BRIEF DESCRIPTION OF THE DRAWINGS
[0016] FIG. 1 is a front view of the present application.
[0017] FIG. 2 is a top view of the present application.
[0018] FIG. 3 is a rear view of the present application.
[0019] FIG. 4 is a right view of the present application.
[0020] FIG. 5 is a front perspective view of the present
application.
[0021] FIG. 6 is a rear perspective view of the present
application.
[0022] FIG. 7 is a cross-sectional view taken along line A-A in
FIG. 3.
[0023] FIG. 8 is a cross-sectional view taken along line B-B in
FIG. 3.
[0024] FIG. 9 is a cross-sectional view taken along line C-C in
FIG. 3.
[0025] FIG. 10 is a cross-sectional view taken along line D-D in
FIG. 3.
[0026] FIG. 11 is a cross-sectional view taken along line E-E in
FIG. 3.
[0027] FIG. 12 is a cross-sectional view taken along line F-F in
FIG. 3.
[0028] FIG. 13 is a cross-sectional view taken along line G-G in
FIG. 3.
[0029] FIG. 14 is a front view of another embodiment of the present
application.
[0030] FIG. 15 is a cross-sectional view along H-H in FIG. 14.
DETAILED DESCRIPTION
[0031] With reference to FIGS. 1-6, the high efficiency, energy
saving and cost saving fan disclosed in one embodiment of the
present application comprises a pellet 1, a hub 2 connected with
the pellet 1, and a plurality of curve shaped blades 3 extended
radially outward from the hub 2. Roots 31 of adjacent blades 3 are
connected by a curve shaped connecting part 32 extending from a
trailing edge 33 of a previous blade to a leading edge 34 of a
subsequent blade. A first reinforcing rib 41 is formed on a
windward surface (concave surface) 35 of each blade 3 from a corner
331 of the trailing edge 33 to the hub 2, a second reinforcing rib
42 is formed on a leeward surface (convex surface) 36 of each blade
3 from a corner 341 of the leading edge 34 to the hub 2, and a
third reinforcing rib 43 is formed on the leeward surface (convex
surface) 36 of each blade 3 from the hub 2 to the trailing edge 33.
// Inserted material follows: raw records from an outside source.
Organism: Danio rerio
Source: FishEnrichr library GO Biological Process GeneRIF
Set type: genes linked to the term through PubMed papers that mention both

Genes (19):
dcc, dlx5a, dlx6a, ebf3a, fabp7a, fezf2, gnrh3, htt, id3, irx1a, klf7a, mab21l1, med12, neurog1, ntn5, robo2, slit2, slit3, stmn4

Gene set: early neuron differentiation in forebrain (GO:0021862)
Organism: Homo sapiens
Source: ChEA3 tissue library, upper GI
Content: genes co-expressed with the factor in samples of this tissue

Co-expressed genes (300):
SNX18P8, RP11-520B13.8, LY6G6D, RP11-809N8.5, MTCO2P11, BRIP1, LRRC20, RP11-42D20.1, C17orf107, RPS4XP21, CBX3P3, SAP25, RPL7P60, NCAPG2, ANKRD13D, AC020983.5, AL358852.1, EXT1, RP11-307O1.1, SPACDR, NUFIP1, RP11-296O14.2, PTPRU, PLSCR5, SLC25A5,
RP11-778D9.4, PCSK9, BST2, RP11-299L17.1, ZNF598, CSTF2, HOXC6, PLEKHG4, TRHDE, ZMYND12, LHCGR, TTLL7, DNM1P46, DPEP1, RP11-216N21.2, GOLGA1, AQP5, DCTN1, RHOJ, ZNF391, RPL10P15, UAP1L1, ACAT2, SPMAP2, BNC1,
CATSPERT, PRH1-PRR4, CSNK2A2, BMS1P11, RNF224, PRKD2, RBM18, ALOXE3, AIP, ARMC5, PLAGL2, SACK1H, CCDC71, OPN3, USP20, OAS3, MOGS, NPW, CTC-518B2.8, TRIP10, RPL10P5, CAPZB, AC112497.1, TKT, SMARCD2,
AC004951.5, DBNL, PDZD9, CAPN1, ZW10, TNS4, MTHFR, NECTIN1, UBE3B, LYPLA2, RPL7AP11, GNB2, VAV2, ARPC1A, COL17A1, NKX2-8, EPHA2, MTSS2, WNT7B, GALNT14, RHOD, SERPINB5, RP11-448G4.2, ESPL1, SNX18P7,
RP11-153I24.5, RPL36A-HNRNPH2, GPC1, SACK1G, THOC3, RP4-576H24.4, NACC1, TPD52L2, RXRA, ATP1A1, ANXA8, ZNF879, ITGB4, PADI3, MYBBP1A, GJA3, EIF4G1, WNT3A, AC005336.4, IFFO2, NUBPL, ALOX12B, ISG15, RANGAP1, FASN,
PKM, CD82, IRAK1, DLST, GEMIN8P4, MBTPS1, PKP3, BMS1P9, VDR, KRT5, GJB3, RPS6KA4, KRT9, SCD, SLC7A1, MYD88, UCN2, ATAD3A, PPDPF, OLFML2A, SFN, RP11-51L5.2, TBC1D2, CDH3, TGFA,
G6PD, MINK1, ULBP3, JUP, SURF6, KLK8, EGFR, PKP1, SOX15, PAPPA, KRT16P1, SPRED3, CABP4, MROH6, FERMT1, RP11-262H14.5, GABRE, ADGRF3, SLC39A1, AC069282.6, ITGA6, RP11-45M22.4, CCDC97, FAM53A, VAX2,
GOT2, RNPEP, ARHGAP23, RP11-274B21.4, FGF2, TIGD3, LAMA5, KLK6, CS, PAX7, LMNA, TSSK6, RP11-434D2.11, AJUBA, HK1, THAP4, RP11-424C20.2, FOXN1, PDIA3, AIFM1, SLC9A8, KRT74, MGARP, S100A3, KLK14,
MMP14, PPAN-P2RY11, IRX4, NEK2P4, KCNJ5-AS1, VASN, RP11-641D5.1, C1QL4, SLC7A8, RP11-146E13.5, ELAC2, MTX1LP, HOXC13, CCNB2, ALG1L6P, ALDOA, WNT10A, CCT3, SSTR5, RP11-458F8.1, UBQLN1, INHA, KIF20A, BNIP3P11, HSFX1,
EN1, HMX1, RHBDD2, DIAPH1, SLC9A3P2, EMX1, SUMF2, UBQLN4, RP11-989E6.13, POM121, SLC25A5P5, YWHAZP2, MCL1, TTLL12, MYOF, LAD1, HOXD11, MET, SLC16A1, EIF5A, DEFB126, ATP5F1B, POTEF, ZNF76, AARS1,
HOXD13, RCC2, RALB, HASPIN, ENTPD7, AC018641.7, TLX1, RP11-571M6.15, RP5-961K14.1, CDC25B, AC005077.14, DUOXA1, SLC3A2, PCNPP1, EYA2, KLRG2, HSPA5, CIMAP2, RP11-500M8.7, SPRR4, ARHGDIA, MDFI, TMC1, PRPS1P2, SEPTIN9,
RP11-203I2.2, XRCC6P2, CES2, GAPDH, ENTPD6, PLS3, PKDREJ, CAV2, RGS9BP, SEMA4B, PUS7, ALX4, BMS1P8, XRCC6, ATP2A2, PGAM1, B4GALT5, YWHAG, TRIM16L, RP11-565P22.6, GARS1, GTF2IP5, DHCR24, TEX19, RPL9P29

Transcription factor: SP6 (Sp6 transcription factor)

The windward surface 35 is the concave surface of the blade, and
the leeward surface 36 is the convex surface of the blade.
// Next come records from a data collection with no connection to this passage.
# uremia

Organism: Mus musculus
Source: Mouse Genome Informatics, Mammalian Phenotype annotations of single-gene genotypes
Further genes annotated only to more specific terms: 436

an excess of urea, creatinine, and other nitrogenous end products of protein and amino acid metabolism in the blood; usually indicative of kidney dysfunction

Genes whose perturbation gives this phenotype (7):
- Col4a3 (collagen, type IV, alpha 3): Col4a3<tm1Jhm>/Col4a3<tm1Jhm> PMID:8947561
- Col4a4 (collagen, type IV, alpha 4): Col4a4<m1Btlr>/Col4a4<m1Btlr>
- Pkd1 (polycystin 1, transient receptor potential channel interacting): Pkd1<tm1Shh>/Pkd1<tm1.1Pcha> PMID:23064367
- Slc3a1 (solute carrier family 3, member 1): Slc3a1<pbl>/Slc3a1<pbl> PMID:12923163
- Slc4a4 (solute carrier family 4 (anion exchanger), member 4): Slc4a4<tm1.1Slin>/Slc4a4<tm1.1Slin> PMID:21228764
- Umod (uromodulin): Umod<urehr4>/Umod<urehr4> PMID:19692485
- Uox (urate oxidase): Uox<tm1Bay>/Uox<tm1Bay> PMID:11316859

Identifier: MP:0009644
Synonyms: azotaemia; azotemia; uraemia
Parent terms: is a abnormal blood homeostasis
Child terms with annotated genes: increased circulating creatinine level (225); increased blood urea nitrogen level (302)
Relations of Homo sapiens TTLL6 in curated interaction databases, through Pathway Commons

TTLL6 interacts with APP (BioGRID) [PMID 21832049]; ATG16L1 (BioGRID) [PMID 29634390]; CRMP1 (BioGRID) [PMID 33961781]; CUL9 (BioGRID) [PMID 31343991]; DPYSL3 (BioGRID) [PMID 33961781]; DVL2 (BioGRID) [PMID 34299191]; KIF23 (BioGRID) [PMID 31586073]; MAPT (IntAct) [PMID 24065130]; MYH9 (IntAct/BioGRID) [PMID 26496610]; TBC1D16 (IntAct/BioGRID) [PMID 26496610]; TP53 (BioGRID) [PMID 32807901].
GO term: cellular bud scar
Species: Candida tropicalis MYA-3404
Database: Gene Ontology annotations
Description: Crater-like ring of chitinous scar tissue located on the surface of the mother cell. It is formed after the newly emerged daughter cell separates thereby marking the site of cytokinesis and septation. The number of bud scars that accumulate on the surface of a cell is a useful determinant of replicative age.
Identifier: GO:0005621
Parent terms: is a cellular anatomical structure; part of fungal-type cell wall
Aspect: cellular component
Evidence codes: IEA electronic annotation

Genes annotated directly (1):
- PHR1 (Phr1p): located in, IEA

[0032] The pallet 1 in the present application is generally formed
by metal and used for connecting with a driving mechanism; thus the
pallet 1 is provided with a plurality of fixing holes for
installation. The hub 2 is integrated with the blade 3. The pallet
1 generally is integrated with the hub 2 through plastic injection
molding during manufacturing. The thickness of the hub 2 is less
than width of the blade 3, so as to benefit the connection between
the pallet 1 and the driving mechanism. When the root 31 of the
blade 3 are connected to the hub, the root 31 need to change its
shape to be suitable to the thickness of the hub 2 because the
thickness of the hub 2 is less than width of the blade 3. However,
the connection strength between the blade 3 and the hub 2 is
reduced after the change of shapes. In order to enhance the
connection strength of the root 31 of the blade 3, roots 31 of
adjacent blades 3 are connected by a curve shaped connecting part,
so that all the blades 3 form an entirety, the connection area
between roots 31 and the hub 2 is increased and connection strength
is improved.
[0033] The blade in the present application includes a body 38, a
root 31 and an end 39. The body 38 and the root 31 form a corner at
junction, so that the trailing edge 33 of a blade 3 is connected
with the leading edge 34 of adjacent blade 3 via an outer edge 321
of the connecting part 32. When the above-said three parts are
connected together, the orthographic projection of the combination
of the three parts is approximate to a U-shape or a V-shape.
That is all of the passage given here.